» What to produce: Your task is to copy each line in the listing that includes the word "Tetradecenoyl".

» Exercise data:
:::

VYCS01-draft (chinnyy/Gapseq_sponge_MAGs): unsaturated, even numbered fatty acid beta-oxidation
Organism: an organism or community that the file does not name
29 reactions and 2 genes.

- 3-Hydroxypropanoyl-CoA <-> H2O + Acrylyl-CoA in the cytosol. 3-Hydroxypropionyl-CoA hydro-lyase (EC 4.2.1.17), encoded by contig_1_990876_989896 and contig_1_1255121_1254363. KEGG R03045; MetaNetX MNXR100691.
- (S)-3-Hydroxybutyryl-CoA <-> (R)-3-Hydroxybutanoyl-CoA in the cytosol. (S)-3-Hydroxybutanoyl-CoA 3-epimerase (EC 5.1.2.3), encoded by contig_1_990876_989896. KEGG R03276; MetaNetX MNXR108069.
- (3Z)-Dodecenoyl-CoA <-> H+ + (2E)-Dodecenoyl-CoA in the cytosol. 3-cis-Dodecenoyl-CoA delta3-cis-delta2-trans-isomerase (EC 5.3.3.8), encoded by contig_1_990876_989896. KEGG R04100; MetaNetX MNXR108657.
- (S)-3-Hydroxydodecanoyl-CoA <-> H2O + (2E)-Dodecenoyl-CoA in the cytosol. (S)-3-Hydroxydodecanoyl-CoA hydro-lyase (EC 4.2.1.17), encoded by contig_1_990876_989896 and contig_1_1255121_1254363. KEGG R04170; MetaNetX MNXR97890.
- 3-Hydroxyisovaleryl-CoA <-> H+ + H2O + Dimethylacryloyl-CoA in the cytosol. 3-Hydroxyisopentyl-CoA hydro-lyase (EC 4.2.1.17), encoded by contig_1_990876_989896 and contig_1_1255121_1254363. KEGG R04137; MetaNetX MNXR97882.
- 2-methyl-3-hydroxy-butyryl-CoA <-> H2O + Tiglyl-CoA in the cytosol. (2S,3S)-3-Hydroxy-2-methylbutanoyl-CoA hydro-liase (EC 4.2.1.17), encoded by contig_1_990876_989896 and contig_1_1255121_1254363. KEGG R04204; MetaNetX MNXR97894.
- H+ + H2O + Tiglyl-CoA <-> 3-Hydroxy-2-methyl-butyryl-CoA in the cytosol. Enoyl-CoA-hydratase-1 (EC 4.2.1.17), encoded by contig_1_990876_989896 and contig_1_1255121_1254363.
- H2O + Methacrylyl-CoA <-> (S)-3-Hydroxyisobutyryl-CoA in the cytosol. (S)-3-Hydroxyisobutyryl-CoA hydro-lyase (EC 4.2.1.17), encoded by contig_1_990876_989896 and contig_1_1255121_1254363. MetaNetX MNXR97885.
- (S)-3-Hydroxyhexadecanoyl-CoA <-> H2O + (2E)-Hexadecenoyl-CoA in the cytosol. (S)-3-Hydroxyhexadecanoyl-CoA hydro-lyase (EC 4.2.1.17), encoded by contig_1_990876_989896 and contig_1_1255121_1254363. KEGG R04738; MetaNetX MNXR97892.
- (S)-3-Hydroxytetradecanoyl-CoA <-> H2O + (2E)-Tetradecenoyl-CoA in the cytosol. (S)-3-Hydroxytetradecanoyl-CoA hydro-lyase (EC 4.2.1.17), encoded by contig_1_990876_989896 and contig_1_1255121_1254363. KEGG R04740; MetaNetX MNXR97891.
- (S)-Hydroxydecanoyl-CoA <-> H2O + (2E)-Decenoyl-CoA in the cytosol. (S)-Hydroxydecanoyl-CoA hydro-lyase (EC 4.2.1.17), encoded by contig_1_990876_989896 and contig_1_1255121_1254363. KEGG R04744; MetaNetX MNXR97889.
- (S)-Hydroxyoctanoyl-CoA <-> H2O + (2E)-Octenoyl-CoA in the cytosol. (S)-Hydroxyoctanoyl-CoA hydro-lyase (EC 4.2.1.17), encoded by contig_1_990876_989896 and contig_1_1255121_1254363. KEGG R04746; MetaNetX MNXR97888.
- (S)-Hydroxyhexanoyl-CoA <-> H2O + (2E)-Hexenoyl-CoA in the cytosol. (S)-Hydroxyhexanoyl-CoA hydro-lyase (EC 4.2.1.17), encoded by contig_1_990876_989896 and contig_1_1255121_1254363. KEGG R04749; MetaNetX MNXR97886.
- cis,cis-3,6-Dodecadienoyl-CoA <-> trans,cis-Lauro-2,6-dienoyl-CoA in the cytosol. cis,cis-3,6-Dodecadienoyl-CoA delta3-cis-delta2-trans-isomerase (EC 5.3.3.8), encoded by contig_1_990876_989896. KEGG R04756; MetaNetX MNXR109096.
- H2O + cis-2-Methyl-5-isopropylhexa-2,5-dienoyl-CoA <-> 3-Hydroxy-2,6-dimethyl-5-methylene-heptanoyl-CoA in the cytosol. cis-2-Methyl-5-isopropylhexa-2,5-dienoyl-CoA hydro-lyase (EC 4.2.1.17), encoded by contig_1_990876_989896 and contig_1_1255121_1254363. KEGG R06411; MetaNetX MNXR110228.
- H2O + trans-2-Methyl-5-isopropylhexa-2,5-dienoyl-CoA <-> 3-Hydroxy-2,6-dimethyl-5-methylene-heptanoyl-CoA in the cytosol. trans-2-Methyl-5-isopropylhexa-2,5-dienoyl-CoA hydro-lyase (EC 4.2.1.17), encoded by contig_1_990876_989896 and contig_1_1255121_1254363. KEGG R06412; MetaNetX MNXR110229.
- H2O + 5-Carboxy-2-pentenoyl-CoA <-> H+ + (3S)-3-Hydroxyadipyl-CoA in the cytosol. (3S)-3-hydroxyacyl-CoA hydro-lyase (EC 4.2.1.17), encoded by contig_1_990876_989896 and contig_1_1255121_1254363. MetaNetX MNXR110666.
- (S)-3-Hydroxyacyl-CoA <-> H2O + trans-2-Enoyl-CoA in the cytosol. (3S)-3-Hydroxyacyl-CoA hydro-lyase (EC 4.2.1.17), encoded by contig_1_990876_989896 and contig_1_1255121_1254363. KEGG R02685; MetaNetX MNXR107667.
- (R)-3-Hydroxyacyl-CoA <-> H2O + cis-2,3-Dehydroacyl-CoA in the cytosol. (3R)-3-Hydroxyacyl-CoA hydro-lyase (EC 4.2.1.17), encoded by contig_1_990876_989896 and contig_1_1255121_1254363. KEGG R03224; MetaNetX MNXR108030.
- (S)-3-Hydroxycapryloyl-CoA <-> (R)-3-Hydroxycapryloyl-CoA in the cytosol. (S)-3-Hydroxycapryloyl-CoA 3-epimerase (EC 5.1.2.3), encoded by contig_1_990876_989896.
- 3-Hydroxy-OPC8-CoA <-> H2O + trans-2-Enoyl-OPC8-CoA in the cytosol. rxn07679 (EC 4.2.1.17), encoded by contig_1_990876_989896 and contig_1_1255121_1254363. KEGG R07889; MetaNetX MNXR111472.
- 3-Hydroxy-OPC6-CoA <-> H2O + trans-2-Enoyl-OPC6-CoA in the cytosol. rxn07683 (EC 4.2.1.17), encoded by contig_1_990876_989896 and contig_1_1255121_1254363. KEGG R07893; MetaNetX MNXR111476.
- 3-Hydroxy-OPC4-CoA <-> H2O + trans-2-Enoyl-OPC4-CoA in the cytosol. rxn07687 (EC 4.2.1.17), encoded by contig_1_990876_989896 and contig_1_1255121_1254363. KEGG R07897; MetaNetX MNXR111480.
- H2O + (2E)-5-Methylhexa-2,4-dienoyl-CoA <-> 3-Hydroxy-5-methylhex-4-enoyl-CoA in the cytosol. 3-hydroxy-5-methylhex-4-enoyl-CoA hydro-lyase (EC 4.2.1.17), encoded by contig_1_990876_989896 and contig_1_1255121_1254363. KEGG R08093; MetaNetX MNXR111672.
- (S)-3-Hydroxyoctadecanoyl-CoA <-> H2O + (2E)-Octadecenoyl-CoA in the cytosol. 3-hydroxyacyl-CoA dehydratase (3-hydroxyoctadecanoyl-CoA) (EC 4.2.1.17), encoded by contig_1_990876_989896 and contig_1_1255121_1254363.
- Hexadecenoyl-CoA -> H+ + (2E)-Hexadecenoyl-CoA in the cytosol. hexadecenoyl-coa cis-trans isomerization (EC 5.3.3.8), encoded by contig_1_990876_989896.
- Octadecenoyl-CoA -> (2E)-Octadecenoyl-CoA in the cytosol. Octadecenoyl-coa cis-trans isomerization (EC 5.3.3.8), encoded by contig_1_990876_989896.
- Tetradecenoyl-CoA -> H+ + (2E)-Tetradecenoyl-CoA in the cytosol. tetradecenoyl-coa cis-trans isomerization (EC 5.3.3.8), encoded by contig_1_990876_989896.
- H+ + H2O + Methacrylyl-CoA <-> 3-Hydroxyisobutyryl-CoA in the cytosol. Enoyl-CoA hydratase (EC 4.2.1.17), encoded by contig_1_990876_989896 and contig_1_1255121_1254363.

:::

» Solved exercise:
- (S)-3-Hydroxytetradecanoyl-CoA <-> H2O + (2E)-Tetradecenoyl-CoA in the cytosol. (S)-3-Hydroxytetradecanoyl-CoA hydro-lyase (EC 4.2.1.17), encoded by contig_1_990876_989896 and contig_1_1255121_1254363. KEGG R04740; MetaNetX MNXR97891.
- Tetradecenoyl-CoA -> H+ + (2E)-Tetradecenoyl-CoA in the cytosol. tetradecenoyl-coa cis-trans isomerization (EC 5.3.3.8), encoded by contig_1_990876_989896.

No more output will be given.